I really hope that I’m not the only one who gets a little giddy inside when I smell fresh bread baking in the oven – whether I’m hungry or not, my stomach gets excited to entertain deliciousness that only comes from patiently waiting for the bread to rise once, then again, before being baked to perfection in the oven for what seems like forever.
We have made our fair share of bread rolls over the last few years – we have our favorite quick hamburger buns, french bread, cheater sourdough, and the most amazing sweet potato rolls. We’ve cut back from eating grains so although we don’t make bread for ourselves now, we do make for friends and family (hence the reason for these rolls!)
They are too good “not” to make and deliver!
Rolls are my favorite homemade baked item to gift to friends and family and they are always well received.
Every other week I have a local friend that I visit in my area that lost his wife to cancer in December of 2016. He’s from the same small town we grew up in as kids, and he had a business just around the corner from my Dad’s silo business and so we’ve known him for years.
Like many, he moved down to Arizona when he retired and although he is much older in age, he loves to sit and talk when I come over and especially loves it when I bring fresh baked rolls over with me.

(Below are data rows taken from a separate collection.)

Multi-process regulation > calcium-dependent signalling > SnRK2-interacting calcium sensor activities > SRC2-clade calcium sensor
Schrenkiella parvula, MapMan bin assignment (PLAZA 5.0)

Identifier: 27.7.3.4
Parent terms: is a Multi-process regulation > calcium-dependent signalling > SnRK2-interacting calcium sensor activities

Genes assigned to this bin (2):
- SpUn0001_0200
- Sp4g26380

If you are looking for the perfect light and fluffy dinner roll, look no further. These french bread rolls really are the most incredible rolls you will ever make and they pair up nicely with this recipe for Instant Pot Sloppy Joes.
This easy recipe can make up to 20 rolls (we average about 18 depending on size), but feel free to make the rolls slightly larger to use as French Dip sandwiches.
These easy to make French Bread Rolls are to die for! They are crusty on the outside and fluffy on the inside. Best eaten warm from the oven! *Prep time does not include rise time.
Ingredients
- 1 1/2 C. warm water (105-115 degrees)
- 1 Tbsp active dry yeast (1/2 tsp less if you are at a high altitude)
- 2 Tbsp sugar
- 2 Tbsp olive oil
- 1 tsp salt
- 3 1/2 - 4 C. bread flour
- optional: 2 egg whites + 1 Tbsp water beat until frothy
Instructions
- To get started, mix together the warm water (105-115 degrees F), yeast and sugar and let stand for 10 minutes in your mixer.
- Add the oil, salt and 2 C. of the flour and stir to combine. Stir in remaining flour, 1/2 C. at a time - beat well after each addition.
- Turn your dough out onto a floured surface and knead until smooth and elastic. Oil a large bowl and place dough in the bowl, turning to coat with oil. Allow the dough to rise for 1 hour or until doubled in size.
- After 1 hour, deflate dough and turn out onto a floured surface. Divide into 18 even pieces and form into round balls. Place on a lined cookie sheet 3 inches apart, score each roll twice on top with a knife and allow to rise, 45 minutes or until doubled in size.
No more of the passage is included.